Jouer collectif

Point de vue.

Vector graphic of idea tree with colorful bulbs as solutions. The illustration can represent concepts like collective human knowledge, intellectual property, group of successful ideas, etcDepuis quinze ans, je promeus la formalisation de choix stratégique dans la filière viticole, dans ses PME (voir TPE) de production comme de commerce : pour avancer dans un développement pérenne et rentable, il me paraît essentiel d’anticiper son activité plutôt que de la subir.

J’ai vu naître beaucoup de projets de rapprochements, j’en ai accompagné quelques uns. La collectivisation des moyens, des compétences et des actions est une solution optimale pour des micro entreprises pour être plus efficace plus rapidement.

A l’évidence, on est toujours plus intelligent à plusieurs !

Pourtant, très peu de ces initiatives sont couronnées de succès ; les CUMA et autres groupements d’employeurs se vident de leurs membres ; comme dans le monde associatif, les bénévoles se font rares pour mener à bien des réflexions et des projets communs ; et que dire de la coopération dont l’image s’est écornée et qui faute là encore de stratégie claire et partagée, voit son image se dégrader, s’industrialiser. Les syndicats et les interprofessions en ricochet, souffrent d’une méfiance et d’un désamour peu propice à la défense des intérêts de tous leurs adhérents.

D’où vient cette opposition entre une nécessité de partage, d’entraide et désaffection du collectif ?

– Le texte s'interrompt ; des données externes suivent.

Nicotinate and nicotinamide metabolism - Mycolicibacterium neoaurum VKM Ac-1815D
KEGG pathway mne00760
Organism: Mycolicibacterium neoaurum VKM Ac-1815D (Prokaryotes > Bacteria > Actinomycetota > Mycolicibacterium)
Class: Metabolism > Metabolism of cofactors and vitamins

NAD biosynthesis, aspartate => quinolinate => NAD (module M00115, complete in this genome):
Step 1: L-Aspartate => Iminoaspartate. L-Aspartate + Oxygen <=> Iminoaspartate + Hydrogen peroxide (R00481, EC 1.4.3.16). Catalysed by L-aspartate oxidase: D174_13770.
Step 2: Iminoaspartate => Quinolinate. Quinolinate + 2 H2O + Orthophosphate <=> Iminoaspartate + Glycerone phosphate (R04292, EC 2.5.1.72). Catalysed by quinolinate synthase: D174_13765.
Step 3: Quinolinate => Nicotinate D-ribonucleotide. Nicotinate D-ribonucleotide + Diphosphate + CO2 <=> Quinolinate + 5-Phospho-alpha-D-ribose 1-diphosphate (R03348, EC 2.4.2.19). Catalysed by nicotinate-nucleotide pyrophosphorylase (carboxylating): D174_13775.
Step 4: Nicotinate D-ribonucleotide <=> Deamino-NAD+. ATP + Nicotinate D-ribonucleotide <=> Diphosphate + Deamino-NAD+ (R03005, EC 2.7.7.18). Catalysed by nicotinate-nucleotide adenylyltransferase: D174_19085.
Step 5: Deamino-NAD+ => NAD+. ATP + Deamino-NAD+ + L-Glutamine + H2O <=> AMP + Diphosphate + NAD+ + L-Glutamate (R00257, EC 6.3.5.1). Catalysed by NAD+ synthase (glutamine-hydrolysing): nadE (D174_19110).

Further reactions:
- 2,6-Dihydroxypyridine => 2,3,6-Trihydroxypyridine. 2,6-Dihydroxypyridine + Oxygen + NADH + H+ <=> 2,3,6-Trihydroxypyridine + NAD+ + H2O (R04130, EC 1.14.13.10). Catalysed by 2,6-dihydroxypyridine 3-monooxygenase: D174_16010.
- Succinate semialdehyde => Succinate. Succinate semialdehyde + NAD+ + H2O <=> Succinate + NADH + H+ (R00713, EC 1.2.1.16). Catalysed by succinate-semialdehyde dehydrogenase / glutarate-semialdehyde dehydrogenase: D174_16720, D174_16770, D174_21760, D174_22550.
- Succinate semialdehyde => Succinate. Succinate semialdehyde + NADP+ + H2O <=> Succinate + NADPH + H+ (R00714, EC 1.2.1.16, 1.2.1.79). Catalysed by succinate-semialdehyde dehydrogenase / glutarate-semialdehyde dehydrogenase: D174_16720, D174_16770, D174_21760, D174_22550.
- Nicotinate D-ribonucleotide <=> Nicotinate. Nicotinate D-ribonucleotide + Diphosphate + ADP + Orthophosphate <=> Nicotinate + 5-Phospho-alpha-D-ribose 1-diphosphate + ATP + H2O + H+ (R01724, EC 6.3.4.21). Catalysed by nicotinate phosphoribosyltransferase: D174_20045.
- Nicotinate D-ribonucleotide => Nicotinate D-ribonucleoside. Nicotinate D-ribonucleotide + H2O <=> Nicotinate D-ribonucleoside + Orthophosphate (R03346, EC 3.1.3.5). Catalysed by 5'-nucleotidase: D174_14880.
- Nicotinate D-ribonucleoside <=> Nicotinate. Nicotinate D-ribonucleoside + Orthophosphate <=> Nicotinate + alpha-D-Ribose 1-phosphate + H+ (R02295, EC 2.4.2.1). Catalysed by purine-nucleoside phosphorylase: D174_08025.
- Deamino-NAD+ => Nicotinate D-ribonucleotide. Deamino-NAD+ + H2O <=> AMP + Nicotinate D-ribonucleotide (R03004, EC 3.6.1.22, 3.6.1.9). Catalysed by NAD+ diphosphatase: D174_08780; nucleoside triphosphate diphosphatase: D174_22080.
- Nicotinamide => Nicotinate. Nicotinamide + H2O <=> Nicotinate + Ammonia (R01268, EC 3.5.1.19). Catalysed by nicotinamidase/pyrazinamidase: D174_00805.
- NAD+ => Nicotinamide D-ribonucleotide. NAD+ + H2O <=> AMP + Nicotinamide D-ribonucleotide (R00103, EC 3.6.1.22, 3.6.1.9). Catalysed by NAD+ diphosphatase: D174_08780; nucleoside triphosphate diphosphatase: D174_22080.
- Nicotinamide D-ribonucleotide <=> NAD+. ATP + Nicotinamide D-ribonucleotide <=> Diphosphate + NAD+ (R00137, EC 2.7.7.18). Catalysed by nicotinate-nucleotide adenylyltransferase: D174_19085.
- NAD+ => NADP+. ATP + NAD+ <=> ADP + NADP+ (R00104, EC 2.7.1.23). Catalysed by NAD+ kinase: ppnK (D174_17125).
- NAD+ <=> NADP+. NADPH + NAD+ <=> NADP+ + NADH (R00112, EC 1.6.1.1). Catalysed by NAD(P) transhydrogenase: D174_12000.
- NAD+ => Nicotinamide. NAD+ + Histone N6-acetyl-L-lysine + H2O <=> Nicotinamide + Histone-L-lysine + O-Acetyl-ADP-ribose + H+ (R10633, EC 2.3.1.286). Catalysed by NAD-dependent protein deacetylase/lipoamidase: D174_21130.
- NAD+ => Nicotinamide. NAD+ + Protein N6-acetyl-L-lysine + H2O <=> Nicotinamide + Protein lysine + O-Acetyl-ADP-ribose + H+ (R10634, EC 2.3.1.286). Catalysed by NAD-dependent protein deacetylase/lipoamidase: D174_21130.
- NAD+ <=> NADP+. NADPH + NAD+ + H+ <=> NADP+ + NADH + H+ (R13176, EC 7.1.1.1). Catalysed by proton-translocating NAD(P)+ transhydrogenase subunit alpha: D174_01745; proton-translocating NAD(P)+ transhydrogenase subunit beta: pntB (D174_01750).
- Nicotinamide D-ribonucleotide => Nicotinamide-beta-riboside. Nicotinamide D-ribonucleotide + H2O <=> Nicotinamide-beta-riboside + Orthophosphate (R02323, EC 3.1.3.5). Catalysed by 5'-nucleotidase: D174_14880.
- Nicotinamide-beta-riboside <=> Nicotinamide. Nicotinamide-beta-riboside + Orthophosphate <=> Nicotinamide + alpha-D-Ribose 1-phosphate (R02294, EC 2.4.2.1). Catalysed by purine-nucleoside phosphorylase: D174_08025.

Modules complete in this genome:
- NAD biosynthesis, aspartate => quinolinate => NAD (M00115)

La dispersion et l’individualisme nous fournissent deux pistes d’explication et de réflexion, certes simplistes mais pertinentes.

Chaque producteur, patron ou responsable d’activité indépendante sait combien son temps est compté ; malgré tout, il ne cesse de multiplier les tâches et les engagements au point de ressentir une lassitude voir un découragement que la perspective de mise en commun ne vient pas combler. A force de (trop) faire, il ne croit plus qu’en ses propres ressources, sa propre énergie pour s’en sortir. A l’extrême, il s’effondre et hélas on voit se multiplier dans le silence de l’anonymat les suicides de vignerons.

L’individualisme part d’une logique de plus en plus libérale de notre société : l’autre n’est plus qu’un différent, et ses besoins, ses capacités nous deviennent petit à petit étrangers voir source de méfiance. Pourquoi se préoccuper d’un voisin en difficulté, soutenir un groupe alors même que les bénéfices personnels attendus restent aléatoires.

Les initiatives se fracassent sur ces réalités. Mais je continue à croire que leurs échecs ne sont pas une fatalité, que les valeurs du vin et de ceux qui le mettent en marché peuvent se réunir. A chacun d’entre nous de faire vivre cette utopie …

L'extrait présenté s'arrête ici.